Sample Questions for Music History:



1. Define the goals of the Ars Nova as opposed to the Ars Antiqua.

2. What is the relationship between the Florentine Camerata and the the work of Monteverdi?

4. Symphonie Fantastique of Berlioz was written within three years of Beethoven's death. How are the innovative techniques in this piece different from those in the music of Beethoven?

5. Opera and dramatic works in general have driven the large trends in music since the 16th century: to what extent is this statement true today?

6. In what way does the music of C.P. E Bach repudiate the stylistic tenets of the Baroque?

7. Describe the use of Cantus Firmus technique in two non successive historical periods.

8. Discuss the relationship between sacred and secular music in two historical periods.

9. Is the Romantic period in music really one period? Defend your position using the work of two composers.

10. Discuss the use of non-chord tone in the Flemish Renaissance as opposed to the "High" Renaissance of Palestrina and Lassus.

Sample Questions in Analysis



Set I:

1. Compare the traditional concept of theme and variations (don't forget to use examples like Bach's Goldberg Variations‚ or Cabezon's Caballero Variations ) to the 20th century idea of continuous variations (choose your own examples).


2. Contrapuntal devices (like invertible cpt., retrograde, etc.) were developed in a tonal context. Choose a Baroque example and compare to non tonal uses (e.g. Schoenberg's Moses und Aron).


3. What part do concepts in orchestration play in musical structure?


4. Use the Op. 10 sonatas of Beethoven to describe the shift in tension in Sonata Form from its classical orientation.
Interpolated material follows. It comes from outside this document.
Column: media-4.xlsx-cluster7_1118genes-Gene_name
Caption: analysis, and detected 435 genes that were differentially expressed between TCDD-treated siCtrl and siTFAP2A (**Supplementary Data 4**)
Genes (1105): AAK1 AASDHPPT AASS ABCD4 ABI2 ACADSB ACAP2 ACP6 ACSF2 ACSF3 ACSL3 ACSS1 ACVR1 ACVR1B ADAM10 ADCY9 ADD3 ADGRG1 ADH5 ADNP AEBP2 AHNAK2 AHR AKAP6 AKAP9 AKT3 ALCAM ALDH6A1 ALG2 ALS2 AMIGO2 AMOTL2 ANAPC16 ANK2 ANKH ANKMY1 ANKMY2 ANKRD28 ANKRD36C ANKRD50 ANKRD6 ANP32B ANXA7 AOPEP AOX1 AP2A2 AP3M2 APBB2 APBB3 APH1B APP APPL1 ARB2A ARF4 ARFGAP3 ARFGEF1 ARHGAP10 ARHGAP12 ARHGAP21 ARHGAP26 ARHGAP35 ARHGAP42 ARHGAP5 ARHGEF10 ARHGEF28 ARHGEF7 ARID4A ARID4B ARL2BP ARL6IP5 ARMCX3 ARSD ARVCF ASAP1 ASF1A ASPHD2 ATF1 ATF2 ATF6 ATF6B ATF7IP2 ATM ATP11C ATP13A4 ATP2A2 ATP2B1 ATRN ATRX ATXN1 AUTS2 AXL AZI2 B4GALT6 BASP1 BAZ2A BBC3 BCAM BCAT1 BCL11A BCL2L1 BCL2L13 BEND6 BEND7 BET1L BEX2 BEX4 BFAR BHLHE41 BICD1 BLOC1S2 BLTP1 BLTP3A BMPR2 BOD1L1 BRD4 BRMS1L BTN2A1 BUD31 C12orf75 C14orf132 C1GALT1 C1RL C1orf216 C1orf54 C22orf23 C9orf85 CACFD1 CACNB1 CAMSAP2 CARF CARMIL1 CASK CASP3 CBLB CBX4 CCDC112 CCDC149 CCDC171 CCDC174 CCDC50 CCDC6 CCDC7 CCDC80 CCDC88C CCDC90B CCDC91 CCNA1 CCNDBP1 CCNT2 CCSER2 CCT6B CD109 CD164 CD226 CD86 CD99L2 CDC14A CDC42BPA CDC42SE2 CDH1 CDH3 CDH4 CDHR1 CDK13 CDK19 CDK2AP2 CDK9 CDKN2AIP CDNF CDV3 CEBPD CELF2 CEP68 CEP95 CERT1 CFAP263 CFAP68 CGRRF1 CHI3L2 CIART CIRBP CLASP1 CLGN CLIC4 CLMN CLN5 CLPTM1L CLSTN3 CLTCL1 CMKLR2 CMTM4 CNNM4 CNOT6 CNOT6L COA8 COBLL1 COG5 COL17A1 COL1A2 COL3A1 COL4A5 COL5A2 COL6A3 COQ8A COX19 CPD CPEB4 CPLANE2 CPQ CPSF4 CRAT CREB3L2 CRIM1 CRLS1 CRYAB CRYBG3 CSGALNACT2 CSNK1G1 CSNK2A1 CSRNP2 CTBP2 CTBS CTIF CTNNAL1 CTSK CUL7 CWC22 CXCL2 CYB5D2 CYBRD1 CYLD CYP20A1 CYP2R1 CYP2S1 CYP2U1 CYSTM1 CYTH3 DBN1 DCAF17 DCAF5 DCP2 DCUN1D2 DCUN1D4 DEAF1 DERL2 DGKE DHRS12 DHRS13 DIS3L DIXDC1 DKK3 DMD DMGDH DNAAF9 DNAH14 DNAJB2 DNAJB4 DNAJC1 DNAJC15 DNAJC18 DNAJC6 DNASE2 DOP1B DSC3 DSE DSG2 DST DTX4 DUSP12 DUSP16 DYRK3 DZIP3 EAF2 ECI1 ECPAS EDA2R EDN1 EEA1 EEF2 EEIG1 EFCAB7 EFEMP1 EFHC1 EFR3A EGFR EIF3J EIF4EBP1 EIF4ENIF1 EIF5 ELF2 ELMOD2 EMB EPB41 EPB41L4A EPS8 EPS8L2 ERAP1 ERBIN ERICH2 ERMP1 ERN1 ESYT2 ETFRF1 ETNK2 EVC EVC2 FADS3 FAM107B FAM110B FAM120AOS FAM171B FAM185A FAM193B FAM227B FAP FAR1 FASTKD3 FBLN1 FBXL2 FBXO11 FBXO25 FBXO32 FBXO4 FBXW7 FGD4 FGGY FIBIN FILIP1L FKBP5 FKBP9 FLRT2 FNBP1L FNBP4 FNDC3A FNDC3B FOLR3 FOXK2 FOXO3 FOXP4 FRMD4B FSBP FSD1L FSTL4 FYRD1 FZD10 FZD3 G6PC3 GABARAPL1 GCAT GCC1 GCC2 GCLC GDI1 GFPT1 GJA5 GK GLB1 GLUL GNB1 GNPDA1 GOLGA8B GOLGB1 GOLPH3 GOLT1B GPCPD1 GPNMB GPR137B GPR176 GPR87 GRIP1 GSE1 GTF2A1 GTF2H1 GULP1 GZF1 H6PD HACD1 HACD2 HAGHL HDLBP HEATR1 HELZ HEPHL1 HGSNAT HILPDA HLCS HNRNPA1L2 HOXA9 HPS4 HSD17B8 HSF2BP HSPA9 ICA1 ICE1 ID4 IDH1 IFRD1 IFT38 IGF2BP2 IGF2BP3 IGF2R IL15 IL18 IL18R1 ILRUN IMMP2L IMPACT INKA2 INPP5D IRAK1BP1 IRS2 ISCU ITM2A ITM2B ITPRIPL2 ITSN1 JADE1 JAK1 JMJD1C JOSD1 JPH1 KANSL1 KANSL2 KANSL3 KCNJ5 KDM3A KIAA0319L KIAA0753 KIDINS220 KIF16B KIF26B KLC4 KLF8 KLHL29 KLHL5 KLHL8 KLHL9 KMT2E KMT5B KRABD4 KRI1 KRT15 KTN1 L3MBTL4 LACTB2 LAMA1 LAMA4 LAMB2 LAMB3 LAMP3 LAPTM4A LARP6 LCA5 LCA5L LCOR LDB1 LDLRAD3 LENG8 LEPROT LFNG LGALS3 LHFPL6 LIAS LIFR LIMS1 LIPA LITAF LMTK1 LONP1 LPAR2 LRAT LRBA LRCH3 LRP1 LRR1 LRRC8D LRRFIP2 LSM14B LTBP3 LURAP1L MACO1 MAP1B MAP1LC3B MAP2 MAP3K12 MAP3K2 MARK1 MARVELD2 MBNL2 MCFD2 MCOLN3 MCTP1 MDM4 ME2 MED10 MEF2A MEF2D MET METTL4 METTL6 METTL8 MEX3C MFAP3L MGAT4A MIA3 MICAL2 MIER1 MIF4GD MKRN1 MLH1 MME MMP14 MMP2 MOCOS MPHOSPH9 MRAS MSANTD4 MSC MSI2 MSRB3 MT1X MTDH MTM1 MTMR3 MTRFR MTRR MTURN MTUS1 MXD4 MYADM MYO1B MYO1E MYO5A MYO6 MYO9A NAA35 NAP1L2 NAV2 NBPF1 NBPF10 NBPF15 NCK1 NCKAP5L NCOA2 NCOR1 NCR3LG1 NEDD4 NEK1 NEMF NEURL1B NFE2L1 NFIA NFIB NFIC NFYC NHLH2 NHSL1 NIBAN1 NID1 NIPAL2 NIPAL3 NIPSNAP2 NKTR NLRP1 NME6 NME7 NNMT NOTCH1 NPC1 NPR2 NR1D2 NRBF2 NRP1 NSMAF NSMCE3 NSUN7 NT5C3A NTF4 NTN4 NUDT16 NUDT4 OBSCN OPHN1 OPLAH OPTN ORAI2 ORAI3 OSBP OSBPL1A OSBPL6 OTUD4 OTUD7B OTULIN P4HA2 PABPC1 PABPC4 PAFAH1B1 PAIP1 PAMR1 PAPPA PAPPA2 PARD3 PARD3B PARP8 PARVA PAWR PCF11 PCGF5 PCM1 PCNT PCNX1 PCNX4 PDCD4 PDE1C PDE4DIP PDE8A PDP1 PER2 PER3 PFN2 PGGT1B PGPEP1 PGRMC2 PHACTR3 PHF10 PHF21A PHF3 PHLDB2 PHYKPL PIGP PIK3C2A PIK3CA PIK3IP1 PIKFYVE PIP4P2 PKD2 PLA2R1 PLEKHA2 PLEKHA3 PLEKHA6 PLEKHG1 PLEKHG4 PLPP5 PLXNA3 PNISR PNPO POGK POGLUT1 POLR1A POLR2M POLR3C POPDC1 POSTN PPP1R14C PPP1R3C PPP2R2A PPP3CA PPP3CC PPP4R4 PPTC7 PRELID3A PRKAB2 PRKCZ PROSER1 PROSER2 PRRC2B PRSS12 PSAP PSG4 PSTPIP2 PTAR1 PTP4A1 PTP4A2 PTPN14 PTTG1IP PTX3 PURB PUS7L PVR PXDC1 PXYLP1 QKI QTMAN R3HDM1 RAB11FIP2 RAB2A RAB32 RAB39B RAB3GAP1 RAB6A RAB8B RACK1 RAD23B RAD50 RALA RANBP9 RAP1B RAPGEF1 RASA1 RASSF6 RASSF9 RAVER2 RBAK RBBP8 RBCK1 RBM18 RBM7 RBMS3 RCN1 RCOR3 REEP5 RERE RESF1 REST RETSAT REV3L RFX2 RHEB RHOBTB1 RHOQ RIOK3 RIOX2 RMP64 RNASEH2B RNF115 RNF125 RNF128 RNF13 RNF130 RNF14 RNF180 RNF19A RNF20 RNF215 RNF216 RNF38 RNF6 RNFT1 ROCK1 RPAP2 RPL12 RPS27L RPS29 RRAGB RRAS2 RRM2B RSBN1L RSF1 RSL1D1 RSPRY1 RTN3 RTN4RL1 RUNDC1 RWDD2A RWDD2B S1PR5 SACM1L SAMD13 SATB1 SBF2 SCAF11 SCARB2 SCFD1 SDAD1 SDCBP SEC24A SEC31A SEC61A1 SEC62 SECISBP2L SEL1L SEL1L3 SENP6 SEPHS2 SERPINE2 SESN2 SESN3 SETD5 SETX SFXN3 SGK3 SGTB SH3BGRL SH3BGRL2 SHMT2 SHOC2 SIAE SIK3 SIPA1L1 SIRT5 SIX4 SKAP2 SKIL SLC15A2 SLC22A15 SLC22A3 SLC22A5 SLC25A27 SLC25A29 SLC25A36 SLC25A38 SLC29A2 SLC29A4 SLC2A12 SLC35B1 SLC39A14 SLC41A2 SLC43A1 SLC49A4 SLC6A15 SLC9B2 SLC9D1 SLFN5 SLIT3 SLX4IP SMARCA2 SMARCD2 SMCHD1 SMIM19 SMOX SNCA SND1 SNRPA SNX2 SNX24 SNX33 SOCS2 SOS2 SOX12 SPATS2 SPECC1L SPIN1 SPOCK1 SPOPL SPPL2A SPPL3 SPTBN1 SPX SQSTM1 SRD5A1 SRD5A3 SRGAP1 SRGAP3 SRP19 SRPK2 SRPRB SRPX SRSF4 SSBP2 SSR1 ST3GAL2 ST6GAL1 ST6GALNAC2 ST6GALNAC5 ST7L STIM1 STK24 STK4 STRADB STX5 SULT1E1 SUPT3H SUPV3L1 SUZ12 SYBU SYDE2 SYNE1 SYNE2 SYNGR2 SYT7 SYTL1 SYTL3 TACC2 TAF1 TAF10 TAOK1 TAOK3 TATDN1 TAX1BP1 TBC1D15 TBC1D5 TBC1D9 TBL1X TBL2 TCEAL1 TCEAL3 TCEAL4 TCF12 TCP11L1 TDRP TENT4B TEP1 TES TESK1 TGFB2 TGFBR1 THAP12 THBS3 THEM4 THRA THSD1 TIA1 TIGD2 TIPRL TJAP1 TLCD5 TLK1 TLR1 TM7SF3 TMA16 TMC6 TMEM131 TMEM150A TMEM168 TMEM231 TMEM263 TMEM43 TMEM47 TMEM52 TMEM80 TMEM87A TMF1 TMX4 TNFRSF18 TNRC6B TOGARAM1 TOM1 TP53 TP53INP1 TPD52L1 TRABD2A TRAM1 TRAPPC6B TRIM2 TRIM27 TRIM33 TRIM36 TRIM52 TRIP11 TRMT10B TRNP1 TRPC1 TRPM7 TSLP TSPYL2 TSTD2 TTC14 TTC17 TTC19 TTLL1 TUT4 TXNDC15 TYW3 TYW5 UAP1 UAP1L1 UBAP2 UBE2B UBE2H UBE2R2 UBIAD1 UBN2 UBTD2 UBXN2B UBXN4 UCHL3 UFM1 UGDH UGP2 UNC5B UPF3B URI1 USP25 USP53 USPL1 UTRN VANGL2 VIM VPS13C VPS26A VPS36 VPS37A VPS8 WAPL WARS1 WASHC4 WASL WBP1 WDFY1 WDFY3 WDR13 WDR19 WDR5B WFS1 WIPI1 WNT3 XPA XPC XPR1 XRRA1 YDJC YPEL5 ZBTB10 ZBTB14 ZBTB21 ZBTB25 ZBTB33 ZBTB44 ZBTB47 ZBTB8A ZC3H8 ZCRB1 ZDBF2 ZDHHC17 ZEB1 ZFAND2A ZFAND3 ZFP28 ZFP36L1 ZFP36L2 ZFP64 ZFP90 ZFYVE16 ZKSCAN1 ZKSCAN5 ZKSCAN7 ZMAT3 ZMYM5 ZMYM6 ZMYND11 ZMYND8 ZNF12 ZNF121 ZNF134 ZNF140 ZNF141 ZNF146 ZNF160 ZNF181 ZNF182 ZNF195 ZNF197 ZNF213 ZNF214 ZNF219 ZNF248 ZNF26 ZNF260 ZNF264 ZNF280D ZNF292 ZNF302 ZNF326 ZNF329 ZNF331 ZNF33B ZNF354A ZNF354B ZNF37A ZNF383 ZNF417 ZNF431 ZNF468 ZNF470 ZNF484 ZNF493 ZNF501 ZNF502 ZNF528 ZNF529 ZNF543 ZNF555 ZNF561 ZNF566 ZNF567 ZNF570 ZNF594 ZNF605 ZNF606 ZNF608 ZNF609 ZNF614 ZNF621 ZNF638 ZNF644 ZNF652 ZNF654 ZNF655 ZNF658 ZNF664 ZNF665 ZNF674 ZNF721 ZNF766 ZNF773 ZNF780B ZNF816 ZNF84 ZNF841 ZNF875 ZNF91 ZP3 ZSCAN29 ZSCAN31 ZXDA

Compare with Movement I of Chopin's B Minor Sonata.


5. At what point in history do the terms symphony, concerto, and opera, lose their relevance?


6. Rite of Spring amd Wozzeck are considered to be landmark works. In what areas are their impact similar; what is decidedly different?


7. Develop and ongoing observation with regard to the temporal relationship of theory to practice from the 18th to the 20th centuries.


8. Develop a plausible explanation (with musical examples) for the cycles of aesthetic reconsideration of the past.


9. Relate R.G. Bury's Idea of Progress to developments in musical structure after WW I.


10. What would you consider to be the earliest avant-garde works: what are their traits?


Set II:

1. Using one example from each period, discuss the persistence of Sonata Form in the late 19th and early 20th centuries.

2. Explore the concept of non chord tone in two late Beethoven chamber works.

3. Cite three examples where extramusical considerations shape or modify the musical structure.

4. Contrast the use of variation form in R. Strauss' Don Quixote and Cabezon's Caballero Variations. Relate both to the FInale of Brahms' Symphony No. 4.

5. Explain neoclassic elements in the work of two composers active within the period 1870-1970 who are not primarily thought of as neoclassicists.

6. Discuss the changing and non traditional role of contrapuntal devices in one late Mass of Haydn. Compare to his Op.20 String Quartet FInales.

7. Selectively analyze one work of one composer where theory influenced practice (e.g. revised Das Marienleben of Hindemith).

8. Outline the referential element (either historical or stylistic) in the musical structure of two works of different style periods (like Beethoven's Piano Sonata Op. 101 and Tippett's Third Symphony, Part III).

9. Is there such a thing as abstract musical structure? Use three musical examples to support your premise.

10. Throughout history, dramatic musical works, such as Monteverdi's Orfeo, Wagner's Tristan and Isolde, or Stravinsky's Rite of Spring have introduced innovative or avant-garde elements. Why should this be?

11. Discuss the work of one composer who also write on music and give the influences of these essays on the music itself.

12. Outline the use of invertible counterpoint in the nontonal context (e.g. Babbitt's Semi-Simple Variations or the Entr'acte of Schoenberg's Moses und Aron.

Set III:

1) Select a twentieth-century work which has a movement with sonata-form elements and discuss it.


2) Select a song by Schumann and compare structural devices dependent on text and those which are purely musical.


3) Do a complete analysis of the B minor Fugue of WTC I and compare the contrapuntal writing with that in the first movement of Beethoven's Op. 131.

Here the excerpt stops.